* [Requirement]
Find and return every line of the data that contains the word "cellular".

* [Exercise materials]
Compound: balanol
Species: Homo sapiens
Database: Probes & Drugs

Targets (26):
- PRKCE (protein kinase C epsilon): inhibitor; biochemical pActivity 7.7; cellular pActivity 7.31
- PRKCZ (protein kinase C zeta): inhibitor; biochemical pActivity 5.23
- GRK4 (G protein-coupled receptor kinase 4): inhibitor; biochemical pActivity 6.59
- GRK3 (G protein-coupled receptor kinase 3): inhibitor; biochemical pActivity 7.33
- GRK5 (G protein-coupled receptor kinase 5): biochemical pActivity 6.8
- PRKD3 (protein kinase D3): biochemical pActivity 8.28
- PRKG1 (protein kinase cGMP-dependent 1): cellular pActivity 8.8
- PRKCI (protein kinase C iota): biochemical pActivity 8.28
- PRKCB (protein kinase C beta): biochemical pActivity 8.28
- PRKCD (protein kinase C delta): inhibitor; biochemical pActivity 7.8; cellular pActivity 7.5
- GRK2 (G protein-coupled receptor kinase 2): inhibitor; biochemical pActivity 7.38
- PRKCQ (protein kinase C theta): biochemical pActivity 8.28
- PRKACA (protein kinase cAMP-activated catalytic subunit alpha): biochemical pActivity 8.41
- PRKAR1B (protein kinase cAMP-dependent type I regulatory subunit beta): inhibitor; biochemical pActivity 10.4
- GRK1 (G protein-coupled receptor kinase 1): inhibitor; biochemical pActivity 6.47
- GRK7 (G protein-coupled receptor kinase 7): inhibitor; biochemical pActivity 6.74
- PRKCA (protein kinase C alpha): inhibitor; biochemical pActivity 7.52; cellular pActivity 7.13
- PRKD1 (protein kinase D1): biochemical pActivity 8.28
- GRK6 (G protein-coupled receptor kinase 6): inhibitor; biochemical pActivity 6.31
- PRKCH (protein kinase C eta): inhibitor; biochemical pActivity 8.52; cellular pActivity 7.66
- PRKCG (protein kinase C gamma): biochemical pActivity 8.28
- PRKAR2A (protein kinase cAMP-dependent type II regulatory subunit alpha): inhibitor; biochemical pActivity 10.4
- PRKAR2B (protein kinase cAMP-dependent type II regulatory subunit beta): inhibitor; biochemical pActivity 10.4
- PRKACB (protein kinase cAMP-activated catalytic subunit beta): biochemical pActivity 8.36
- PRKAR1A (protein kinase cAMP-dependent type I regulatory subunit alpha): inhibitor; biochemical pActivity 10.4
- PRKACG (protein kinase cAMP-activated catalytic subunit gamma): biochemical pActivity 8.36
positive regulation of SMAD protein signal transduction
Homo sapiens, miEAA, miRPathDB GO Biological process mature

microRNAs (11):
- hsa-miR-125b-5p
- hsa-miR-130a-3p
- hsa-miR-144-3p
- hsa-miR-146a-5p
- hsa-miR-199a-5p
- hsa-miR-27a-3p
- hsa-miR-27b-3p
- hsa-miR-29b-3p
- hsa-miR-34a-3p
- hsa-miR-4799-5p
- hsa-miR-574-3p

* [Finished exercise]
- PRKCE (protein kinase C epsilon): inhibitor; biochemical pActivity 7.7; cellular pActivity 7.31
- PRKG1 (protein kinase cGMP-dependent 1): cellular pActivity 8.8
- PRKCD (protein kinase C delta): inhibitor; biochemical pActivity 7.8; cellular pActivity 7.5
- PRKCA (protein kinase C alpha): inhibitor; biochemical pActivity 7.52; cellular pActivity 7.13
- PRKCH (protein kinase C eta): inhibitor; biochemical pActivity 8.52; cellular pActivity 7.66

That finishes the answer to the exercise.